Archaeological experts discovered a large number of earthenware pieces on a cliff by the side of Qishui River in Qixian county, Baoji of Shaanxi province.
The discovered pieces and the earthenware unearthed in Banpo of Xi'an belong to the cultural ruins of Yangshao Culture of the Neolithic Age. The archaeological discovery signifies that 3,000 years before the Zhou Dynasty (1121 to 249 BCE), there lived ancient people there, so the history of the Shaanxi Zhouyuan areas, the birthplace of the Zhou civilization, dates back at least to more than 6,000 years ago.
     According to archeologists, Zhouyuan, the birthplace of the Zhou Dynasty, is named as people lived there during the West Zhou Dynasty. As a result, the area is of unique position in history. There are two meanings for the Zhouyuan ruins. In a broad sense, the area starts from Wugong county in the east to Fengxiang county in the west and from Beishan in the north to Weihe in the south, which covers an area of hundreds of square kilometers. In a narrow sense, it is an area of more than 20 square kilometers bordering the two counties of Qishan and Fufeng. The area is known as a 'land of bronze ware' due to that a large number of bronze ware unearthed there.
     Archeologists found a lot of earthenware pieces on a cliff of Liulongzui Village at the foot of Mount Qishan on the eve of the past Spring Festival, with which, they patched up more than 30 clay pots. Judging from the firing methods, shapes and lines, experts believe that the earthenware belongs to the late Neolithic.
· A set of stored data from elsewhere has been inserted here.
One subsystem of SciMM904wyr1 (JBEI/jqmm), a genome-scale metabolic model of Saccharomyces cerevisiae S288C: 20 reactions and 16 genes.

1. Cystathione b lyase  peroxisomal, EC 4.4.1.8
   L-Cystathionine + H2O => L-Homocysteine + Ammonium + Pyruvate  (peroxisome)
   Genes: STR3

2. Homoserine O trans acetylase, EC 2.3.1.31
   Acetyl-CoA + L-Homoserine => O-Acetyl-L-homoserine + CoA  (cytosol)
   Genes: MET2

3. O acetylhomoserine  thiol  lyase, EC 2.5.1.49
   O-Acetyl-L-homoserine + Methanethiol => Acetate + H+ + L-Methionine  (cytosol)
   Genes: MET17

4. Methionine adenosyltransferase, EC 2.5.1.6
   ATP + H2O + L-Methionine => S-Adenosyl-L-methionine + Phosphate + Diphosphate  (cytosol)
   Genes: SAM2 or SAM1

5. Adenosylmethionine decarboxylase, EC 4.1.1.50
   S-Adenosyl-L-methionine + H+ => S-Adenosylmethioninamine + CO2  (cytosol)
   Genes: SPE2

6. Diphthine synthase, EC 2.1.1.98
   S-Adenosyl-L-methionine + 2-(3-Carboxy-3-aminopropyl)-L-histidine => S-Adenosyl-L-homocysteine + 2-[3-Carboxy-3-(methylammonio)propyl]-L-histidine + H+  (cytosol)
   Genes: DPH5

7. Adenosylhomocysteinase, EC 3.3.1.1
   S-Adenosyl-L-homocysteine + H2O => Adenosine + L-Homocysteine  (cytosol)
   Genes: SAH1

8. Methionine synthase, EC 2.1.1.13
   5-Methyltetrahydrofolate + L-Homocysteine => H+ + L-Methionine + 5,6,7,8-Tetrahydrofolate  (cytosol)
   Genes: MET6

9. 5 methyltetrahydropteroyltriglutamate homocysteine S methyltransferase, EC 2.1.1.14
   L-Homocysteine + 5-Methyltetrahydropteroyltri-L-glutamate => Tetrahydropteroyltri-L-glutamate + L-Methionine  (cytosol)
   Genes: MET6

10. O acetylhomoserine  thiol  lyase, EC 2.5.1.49
   O-Acetyl-L-homoserine + Hydrogen sulfide => Acetate + H+ + L-Homocysteine  (cytosol)
   Genes: MET17

11. Metb1 (rev), EC 2.5.1.48
   O-Acetyl-L-homoserine + L-Cysteine => Acetate + L-Cystathionine + H+  (cytosol)
   Genes: STR2

12. Cystathionine g lyase, EC 4.4.1.1
   L-Cystathionine + H2O => 2-Oxobutanoate + L-Cysteine + Ammonium  (cytosol)
   Genes: CYS3

13. O succinylhomoserine lyase  elimination   reversible, EC 2.5.1.48, 4.2.99.9, 4.3.1
   H2O + O-Succinyl-L-homoserine <=> 2-Oxobutanoate + H+ + Ammonium + Succinate  (cytosol)
   Genes: YML082W

14. O-succinylhomoserine lyase (L-cysteine), EC 2.5.1.48
   L-Cysteine + O-Succinyl-L-homoserine => L-Cystathionine + H+ + Succinate  (cytosol)

15. Cystathionine b-lyase, EC 4.4.1.8
   L-Cystathionine + H2O => L-Homocysteine + Ammonium + Pyruvate  (cytosol)
   Genes: IRC7

16. 5  methylthioadenosine phosphorylase, EC 2.4.2.28
   5-Methylthioadenosine + Phosphate => 5-Methylthio-5-deoxy-D-ribose 1-phosphate + Adenine  (cytosol)
   Genes: MEU1

17. 5-methylthioribose-1-phosphate isomerase, EC 5.3.1.23
   5-Methylthio-5-deoxy-D-ribose 1-phosphate <=> 5-Methylthio-5-deoxy-D-ribulose 1-phosphate  (cytosol)

18. 5-Methylthio-5-deoxy-D-ribulose 1-phosphate dehydratase, EC 4.2.1.109
   5-Methylthio-5-deoxy-D-ribulose 1-phosphate => 2,3-diketo-5-methylthio-1-phosphopentane + H2O  (cytosol)

19. 2 3 diketo 5 methylthio 1 phosphopentane degradation reaction
   2,3-diketo-5-methylthio-1-phosphopentane + 3 H2O => 2-keto-4-methylthiobutyrate + Formate + 6 H+ + Phosphate  (cytosol)
   Genes: ADI1 and UTR4

20. 2-keto-4-methylthiobutyrate transamination, EC 2.6.1.5, 2.6.1.57
   2-keto-4-methylthiobutyrate + L-Glutamate => 2-Oxoglutarate + L-Methionine  (cytosol)

Subsystem: Methionine Metabolism
blankName (saracardoso/Metabolic_Models): Omega-6 fatty acid metabolism
Organism: Homo sapiens
39 reactions and 38 genes.

- H+ + linoleoyl-CoA + NADPH + O2 => gamma-linolenoyl-CoA + 2 H2O + NADP+ in the cytosol. MAR02368 (EC 1.14.19.3), encoded by FADS2 or FADS1 or FADS3. Closed in the default model.
- gamma-linolenoyl-CoA + H+ + malonyl-CoA => 3-oxo-dihomo-gamma-linolenoyl-CoA + CO2 + CoA in the cytosol. MAR02371 (EC 2.3.1.199), encoded by ELOVL5 or ELOVL1 or ELOVL4 or ELOVL3 or ELOVL7 or ELOVL6 or ELOVL2. PMID 10970790, 10970790.
- 3-oxo-dihomo-gamma-linolenoyl-CoA + H+ + NADPH => 3(S)-hydroxy-dihomo-gamma-linolenoyl-CoA + NADP+ in the cytosol. MAR02374, no gene assigned.
- 3(S)-hydroxy-dihomo-gamma-linolenoyl-CoA => H2O + trans-2-cis,cis,cis-8,11,14-eicosatetraenoyl-CoA in the cytosol. MAR02376, no gene assigned.
- H+ + NADPH + trans-2-cis,cis,cis-8,11,14-eicosatetraenoyl-CoA => dihomo-gamma-linolenoyl-CoA + NADP+ in the cytosol. MAR02378 (EC 1.3.1.93), encoded by TECR or TECRL. PMID 10970790, 10970790.
- dihomo-gamma-linolenoyl-CoA + H+ + NADPH + O2 => arachidonyl-CoA + 2 H2O + NADP+ in the cytosol. MAR02380 (EC 1.14.19.-), encoded by FADS2 or FADS1 or FADS3. Closed in the default model.
- arachidonyl-CoA + H+ + malonyl-CoA => 3-oxo-docosa-7,10,13,16-all-cis-tetraenoyl-CoA + CO2 + CoA in the cytosol. MAR02383 (EC 2.3.1.199), encoded by ELOVL5 or ELOVL1 or ELOVL4 or ELOVL3 or ELOVL7 or ELOVL6 or ELOVL2. PMID 10970790, 10970790.
- 3-oxo-docosa-7,10,13,16-all-cis-tetraenoyl-CoA + H+ + NADPH => 3(S)-hydroxy-docosa-7,10,13,16-all-cis-tetraenoyl-CoA + NADP+ in the cytosol. MAR02387 (EC 1.1.1.330), encoded by HSD17B12. PMID 10970790, 10970790.
- 3(S)-hydroxy-docosa-7,10,13,16-all-cis-tetraenoyl-CoA => (2E,7Z,10Z,13Z,16Z)-docosapentaenoyl-CoA + H2O in the cytosol. MAR02389 (EC 4.2.1.134), encoded by HACD3 or HIGD2A or HACD1 or HACD4 or HACD2. PMID 10970790, 10970790.
- (2E,7Z,10Z,13Z,16Z)-docosapentaenoyl-CoA + H+ + NADPH => (7Z,10Z,13Z,16Z)-docosatetraenoyl-CoA + NADP+ in the cytosol. MAR02391, no gene assigned.
- (7Z,10Z,13Z,16Z)-docosatetraenoyl-CoA + H+ + NADPH + O2 => (4Z,7Z,10Z,13Z,16Z)-docosapentaenoyl-CoA + 2 H2O + NADP+ in the cytosol. MAR02393, no gene assigned. Closed in the default model.
- (7Z,10Z,13Z,16Z)-docosatetraenoyl-CoA + H+ + malonyl-CoA => 3-oxo-tetracosa-9,12,15,18-all-cis-tetraenoyl-CoA + CO2 + CoA in the cytosol. MAR02395 (EC 2.3.1.199), encoded by ELOVL5 or ELOVL1 or ELOVL4 or ELOVL3 or ELOVL7 or ELOVL6 or ELOVL2.
- 3-oxo-tetracosa-9,12,15,18-all-cis-tetraenoyl-CoA + H+ + NADPH => 3(S)-hydroxy-tetracosa-12,15,18,21-all-cis-tetraenoyl-CoA + NADP+ in the cytosol. MAR02397 (EC 1.1.1.330), encoded by HSD17B12. PMID 10970790, 10970790.
- 3(S)-hydroxy-tetracosa-12,15,18,21-all-cis-tetraenoyl-CoA => 2-trans-9,12,15,18-all-cis-tetracosapentaenoyl-CoA + H2O in the cytosol. MAR02399 (EC 4.2.1.134), encoded by HACD3 or HIGD2A or HACD1 or HACD4 or HACD2. PMID 10970790, 10970790.
- 2-trans-9,12,15,18-all-cis-tetracosapentaenoyl-CoA + H+ + NADPH => (9Z,12Z,15Z,18Z)-tetracosatetraenoyl-CoA + NADP+ in the cytosol. MAR02401 (EC 1.3.1.93), encoded by TECR or TECRL. PMID 10970790, 10970790.
- (9Z,12Z,15Z,18Z)-tetracosatetraenoyl-CoA + H+ + NADPH + O2 => (6Z,9Z,12Z,15Z,18Z)-tetracosapentaenoyl-CoA + 2 H2O + NADP+ in the cytosol. MAR02403, no gene assigned.
- dihomo-gamma-linolenoyl-CoA + H+ + malonyl-CoA => 3-oxo-docosa-cis,cis,cis-10,13,16-trienoyl-CoA + CO2 + CoA in the cytosol. MAR02415 (EC 2.3.1.199), encoded by ELOVL5 or ELOVL1 or ELOVL4 or ELOVL3 or ELOVL7 or ELOVL6 or ELOVL2. PMID 10970790, 10970790.
- 3-oxo-docosa-cis,cis,cis-10,13,16-trienoyl-CoA + H+ + NADPH => 3(S)-hydroxy-10,13,16-all-cis-docosatrienoyl-CoA + NADP+ in the cytosol. MAR02417 (EC 1.1.1.330), encoded by HSD17B12. PMID 10970790, 10970790.
- 3(S)-hydroxy-10,13,16-all-cis-docosatrienoyl-CoA => H2O + trans,cis,cis,cis-2,10,13,16-docosatetraenoyl-CoA in the cytosol. MAR02419 (EC 4.2.1.134), encoded by HACD3 or HIGD2A or HACD1 or HACD4 or HACD2. PMID 10970790, 10970790.
- H+ + NADPH + trans,cis,cis,cis-2,10,13,16-docosatetraenoyl-CoA => 10,13,16-docosatrienoyl-CoA + NADP+ in the cytosol. MAR02421 (EC 1.3.1.93), encoded by TECR or TECRL. PMID 10970790, 10970790.
- (6Z,9Z,12Z,15Z,18Z)-tetracosapentaenoyl-CoA + O2 => H2O2 + trans-2-all-cis-6,9,12,15,18-tetracosahexaenoyl-CoA in the peroxisome. MAR02408 (EC 1.3.3.6), encoded by ACOX3 or ACOX1. PMID 11734209, 11734209.
- H2O + trans-2-all-cis-6,9,12,15,18-tetracosahexaenoyl-CoA => 3(S)-hydroxy-tetracosa-6,9,12,15,18-all-cis-pentaenoyl-CoA in the peroxisome. MAR02409 (EC 4.2.1.17), encoded by HADHA and EHHADH and ECI1 and ECI2. PMID 11734209, 11734209.
- 3(S)-hydroxy-tetracosa-6,9,12,15,18-all-cis-pentaenoyl-CoA + NAD+ => 3-oxo-all-cis-6,9,12,15,18-tetracosapentaenoyl-CoA + H+ + NADH in the peroxisome. MAR02410 (EC 1.1.1.35, 1.1.1.211), encoded by ACAA1 and EHHADH and HSD17B4. PMID 11734209, 11734209.
- 3-oxo-all-cis-6,9,12,15,18-tetracosapentaenoyl-CoA + CoA => (4Z,7Z,10Z,13Z,16Z)-docosapentaenoyl-CoA + acetyl-CoA in the peroxisome. MAR02411 (EC 2.3.1.16), encoded by ACAA1 and MYO5B. PMID 11734209, 11734209.
- H+ + linoleoyl-CoA + malonyl-CoA => 3-oxoeicosa-cis,cis-11,14-dienoyl-CoA + CO2 + CoA in the cytosol. MAR02423 (EC 2.3.1.199), encoded by ELOVL5 or ELOVL1 or ELOVL4 or ELOVL3 or ELOVL7 or ELOVL6 or ELOVL2. PMID 10970790, 10970790.
- 3-oxoeicosa-cis,cis-11,14-dienoyl-CoA + H+ + NADPH => (3S)-hydroxy-eicosa-cis,cis-11,14-dienoyl-CoA + NADP+ in the cytosol. MAR02426 (EC 1.1.1.330), encoded by HSD17B12. PMID 10970790, 10970790.
- (3S)-hydroxy-eicosa-cis,cis-11,14-dienoyl-CoA => H2O + trans,cis,cis-2,11,14-eicosatrienoyl-CoA in the cytosol. MAR02428 (EC 4.2.1.134), encoded by HACD3 or HIGD2A or HACD1 or HACD4 or HACD2. PMID 10970790, 10970790.
- H+ + NADPH + trans,cis,cis-2,11,14-eicosatrienoyl-CoA => (11Z,14Z)-eicosadienoyl-CoA + NADP+ in the cytosol. MAR02430 (EC 1.3.1.93), encoded by TECR or TECRL. PMID 10970790, 10970790.
- (11Z,14Z)-eicosadienoyl-CoA + H+ + malonyl-CoA => 3-oxodocasa-cis,cis-13,16-dienoyl-CoA + CO2 + CoA in the cytosol. MAR02433 (EC 2.3.1.199), encoded by ELOVL5 or ELOVL1 or ELOVL4 or ELOVL3 or ELOVL7 or ELOVL6 or ELOVL2. PMID 10970790, 10970790.
- 3-oxodocasa-cis,cis-13,16-dienoyl-CoA + H+ + NADPH => (3S)-hydroxy-docasa-cis,cis-13,16-dienoyl-CoA + NADP+ in the cytosol. MAR02434 (EC 1.1.1.330), encoded by HSD17B12. PMID 10970790, 10970790.
- (3S)-hydroxy-docasa-cis,cis-13,16-dienoyl-CoA => H2O + trans,cis,cis-2,13,16-docasatrienoyl-CoA in the cytosol. MAR02435 (EC 4.2.1.134), encoded by HACD3 or HIGD2A or HACD1 or HACD4 or HACD2. PMID 10970790, 10970790.
- H+ + NADPH + trans,cis,cis-2,13,16-docasatrienoyl-CoA => (13Z,16Z)-docosadienoyl-CoA + NADP+ in the cytosol. MAR02436 (EC 1.3.1.93), encoded by TECR or TECRL. PMID 10970790, 10970790.
- FAD + gamma-linolenoyl-CoA => (2E,6Z,9Z,12Z)-octadecatetraenoyl-CoA + FADH2 in the mitochondria. MAR03452 (EC 1.3.8.7, 1.3.8.8, 1.3.8.9, 1.3.99.-), encoded by ACADVL or ACADL or ACADM or ACAD9. PMID 10407780, 7775433.
- (2E,6Z,9Z,12Z)-octadecatetraenoyl-CoA + H2O => 3(S)-hydroxy-(6Z,9Z,12Z)-octadecatrienoyl-CoA in the mitochondria. MAR03453 (EC 4.2.1.17), encoded by HADHA and EHHADH and ECHS1. PMID 10407780, 7775433.
- 3(S)-hydroxy-(6Z,9Z,12Z)-octadecatrienoyl-CoA + NAD+ <=> 3-oxo-(6Z,9Z,12Z)-octadecatrienoyl-CoA + H+ + NADH in the mitochondria. MAR03454 (EC 1.1.1.35, 1.1.1.211), encoded by HSD17B10 and HADHA and HADH. PMID 10407780, 7775433.
- (4Z,7Z,10Z)-hexadecatrienoyl-CoA + acetyl-CoA <=> 3-oxo-(6Z,9Z,12Z)-octadecatrienoyl-CoA + CoA in the mitochondria. MAR03455 (EC 2.3.1.16, 1.1.1.211), encoded by HADHA and HADHB and ACAA2. PMID 10407780, 7775433.
- (4Z,7Z,10Z)-hexadecatrienoyl-CoA + O2 => (2E,4Z,7Z,10Z)-hexadecatetraenoyl-CoA + H2O2 in the mitochondria. MAR03456 (EC 1.3.8.7, 1.3.8.8, 1.3.8.9, 1.3.99.-), encoded by ACADVL or ACADL or ACADM or ACAD9. PMID 10407780, 7775433.
- (2E,4Z,7Z,10Z)-hexadecatetraenoyl-CoA + H+ + NADPH <=> (3Z,7Z,10Z)-hexadecatrienoyl-CoA + NADP+ in the mitochondria. MAR03457 (EC 1.3.1.34), encoded by DECR1 or DECR2. PMID 10407780, 7775433.
- (3Z,7Z,10Z)-hexadecatrienoyl-CoA => trans,cis,cis-2,7,10-hexadecatrienoyl-CoA in the mitochondria. MAR03458 (EC 5.3.3.8), encoded by ECI1 or ECI2. PMID 10407780, 7775433.

Genes: FADS2, FADS1, FADS3, ELOVL5, ELOVL1, ELOVL4, ELOVL3, ELOVL7, ELOVL6, ELOVL2, TECR, TECRL, HSD17B12, HACD3, HIGD2A, HACD1, HACD4, HACD2, ACOX3, ACOX1, HADHA, EHHADH, ECI1, ECI2, ACAA1, HSD17B4, MYO5B, ACADVL, ACADL, ACADM, ACAD9, ECHS1, HSD17B10, HADH, HADHB, ACAA2, DECR1, DECR2
Glycine, serine and threonine metabolism in Marinovum algicola DG 898
Subsystem of KBase model GCF_001046955.1, a genome-scale metabolic model of Marinovum algicola DG 898. It holds 28 reactions and 50 genes.
The model file names no subsystems; reactions are grouped by the subsystem or pathway that their identifiers have in BiGG, VMH, KEGG or MetaCyc.

1. ATP:L-aspartate 4-phosphotransferase, EC 2.7.2.4
   ATP + L-Aspartate <=> ADP + 4-Phospho-L-aspartate  (cytosol)
   Genes: MALG_RS06700

2. L-Aspartate-4-semialdehyde:NADP+ oxidoreductase (phosphorylating), EC 1.2.1.11
   NADPH + H+ + 4-Phospho-L-aspartate => NADP + Phosphate + L-Aspartate4-semialdehyde  (cytosol)
   Genes: MALG_RS15360

3. L-Homoserine:NAD+ oxidoreductase, EC 1.1.1.3
   NAD + L-Homoserine <=> NADH + H+ + L-Aspartate4-semialdehyde  (cytosol)
   Genes: MALG_RS04840

4. L-Homoserine:NADP+ oxidoreductase, EC 1.1.1.3
   NADP + L-Homoserine <=> NADPH + H+ + L-Aspartate4-semialdehyde  (cytosol)
   Genes: MALG_RS04840

5. ATP:(R)-glycerate 3-phosphotransferase, EC 2.7.1.31
   ATP + Glycerate <=> ADP + H+ + 3-Phosphoglycerate  (cytosol)
   Genes: MALG_RS17495

6. 3-Phospho-D-glycerate:NAD+ 2-oxidoreductase, EC 1.1.1.95
   NAD + 3-Phosphoglycerate <=> NADH + H+ + 3-Phosphonooxypyruvate  (cytosol)
   Genes: MALG_RS24200 and MALG_RS00555 and MALG_RS00955 and MALG_RS20105 and MALG_RS20015 and MALG_RS19655 and MALG_RS20755 and MALG_RS20585 and MALG_RS00825 and MALG_RS06300 and MALG_RS10210

7. 3-Phosphoserine:2-oxoglutarate aminotransferase, EC 2.6.1.52
   2-Oxoglutarate + phosphoserine <=> L-Glutamate + 3-Phosphonooxypyruvate  (cytosol)
   Genes: MALG_RS00565

8. Sarcosine:oxygen oxidoreductase (demethylating), EC 1.5.3.1
   H2O + O2 + Sarcosine => H2O2 + Glycine + Formaldehyde  (cytosol)
   Genes: MALG_RS06400 and MALG_RS20745 and MALG_RS04550 and MALG_RS04560 and MALG_RS06375

9. 5,10-Methylenetetrahydrofolate:glycine hydroxymethyltransferase, EC 2.1.2.1
   H2O + Glycine + 5-10-Methylenetetrahydrofolate <=> L-Serine + Tetrahydrofolate  (cytosol)
   Genes: MALG_RS13400 and MALG_RS03295

10. L-serine ammonia-lyase, EC 4.2.1.13, 4.3.1.17, 4.3.1.19
   L-Serine => NH3 + Pyruvate  (cytosol)
   Genes: MALG_RS10735

11. L-serine hydro-lyase [adding 1-C-(indol-3-yl)glycerol 3-phosphate; L-tryptophan and glyceraldehyde-3-phosphate-forming], EC 4.2.1.20
   L-Serine + Indoleglycerol phosphate => H2O + L-Tryptophan + Glyceraldehyde3-phosphate  (cytosol)
   Genes: MALG_RS12785 and MALG_RS02950

12. S-aminomethyldihydrolipoylprotein:(6S)-tetrahydrofolate aminomethyltransferase (ammonia-forming), EC 2.1.2.10
   Tetrahydrofolate + S-Aminomethyldihydrolipoylprotein => NH3 + 5-10-Methylenetetrahydrofolate + Dihydrolipolprotein  (cytosol)
   Genes: MALG_RS13300 and MALG_RS13295

13. dihydrolipoylprotein:NAD+ oxidoreductase, EC 1.8.1.4
   NAD + Dihydrolipolprotein <=> NADH + H+ + Lipoylprotein  (cytosol)
   Genes: (MALG_RS10030 and MALG_RS01350) or (MALG_RS13290 and MALG_RS13295) or MALG_RS13295

14. glycine:lipoylprotein oxidoreductase (decarboxylating and acceptor-aminomethylating), EC 1.4.4.2
   Glycine + H+ + Lipoylprotein => CO2 + S-Aminomethyldihydrolipoylprotein  (cytosol)
   Genes: MALG_RS13290

15. glycine:oxygen oxidoreductase (deaminating), EC 1.4.3.19, 1.4.3.2, 1.4.3.3
   H2O + O2 + Glycine => NH3 + H2O2 + Glyoxalate  (cytosol)
   Genes: MALG_RS23585

16. Succinyl-CoA:glycine C-succinyl-transferase(decarboxylating), EC 2.3.1.37
   Glycine + H+ + Succinyl-CoA => CoA + CO2 + 5-Aminolevulinate  (cytosol)
   Genes: MALG_RS07555

17. L-threonine acetaldehyde-lyase (glycine-forming), EC 4.1.2.5
   L-Threonine <=> Glycine + Acetaldehyde  (cytosol)
   Genes: MALG_RS00895 and MALG_RS21395

18. Acetyl-CoA:glycine C-acetyltransferase, EC 2.3.1.29
   Acetyl-CoA + Glycine <=> CoA + L-2-Amino-acetoacetate  (cytosol)
   Genes: MALG_RS16955

19. L-Threonine:NAD+ oxidoreductase, EC 1.1.1.103
   NAD + L-Threonine <=> NADH + H+ + L-2-Amino-acetoacetate  (cytosol)
   Genes: MALG_RS16945 and MALG_RS06020

20. D-Glycerate:NADP+ 2-oxidoreductase, EC 1.1.1.79, 1.1.1.81
   NADP + Glycerate <=> NADPH + H+ + Hydroxypyruvate  (cytosol)
   Genes: MALG_RS13385

21. D-Glycerate:NAD+ 2-oxidoreductase, EC 1.1.1.26, 1.1.1.29, 1.1.1.81
   NAD + Glycerate <=> NADH + H+ + Hydroxypyruvate  (cytosol)
   Genes: MALG_RS13385

22. O-phospho-L-serine phosphohydrolase, EC 3.1.3.3
   H2O + phosphoserine => Phosphate + L-Serine  (cytosol)
   Genes: MALG_RS00575

23. O-phospho-L-homoserine phosphate-lyase (adding water;L-threonine-forming), EC 4.2.3.1, 4.2.99.2
   H2O + O-Phospho-L-homoserine => Phosphate + L-Threonine  (cytosol)
   Genes: MALG_RS02735

24. D-serine ammonia-lyase, EC 4.3.1.18
   D-Serine => NH3 + Pyruvate  (cytosol)
   Genes: MALG_RS21400

25. choline dehydrogenase, EC 1.1.1.1
   NAD + Choline <=> NADH + H+ + Betaine aldehyde  (cytosol)
   Genes: MALG_RS20390 and MALG_RS03940 and MALG_RS03675 and MALG_RS04315 and MALG_RS03725 and MALG_RS04720

26. p-cumic alcohol:NAD+ oxidoreductase, EC 1.2.1.8
   H2O + NAD + Betaine aldehyde => NADH + 2 H+ + BET  (cytosol)
   Genes: MALG_RS04320

27. Trimethylaminoacetate:L-homosysteine S-methyltransferase, EC 2.1.1.5
   Homocysteine + BET => L-Methionine + Dimethylglycine  (cytosol)
   Genes: MALG_RS07925

28. p-Cumic alcohol:NADP+ oxidoreductase, EC 1.2.1.8
   H2O + NADP + Betaine aldehyde => NADPH + 2 H+ + BET  (cytosol)
   Genes: MALG_RS04320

Many of the patch-up potteries are red ones made of finely ground clay, apart from some black ones made of coarse clay. These potteries show high level of technology. According to experts, the painting tools at that time should be made of hair, might be the embryonic form of brush pens based on analysis of the painted lines on the basins.
     According to He Shiming, researcher with Qishan County Museum, local archaeologists have clung together the ancient earthenware pieces and shaped over 30 earthenware utensils such as pots and jars. With delicate patterns of rope, flower, pane and basket, the earthenware utensils were made of a variety of clay materials in red, black and buff.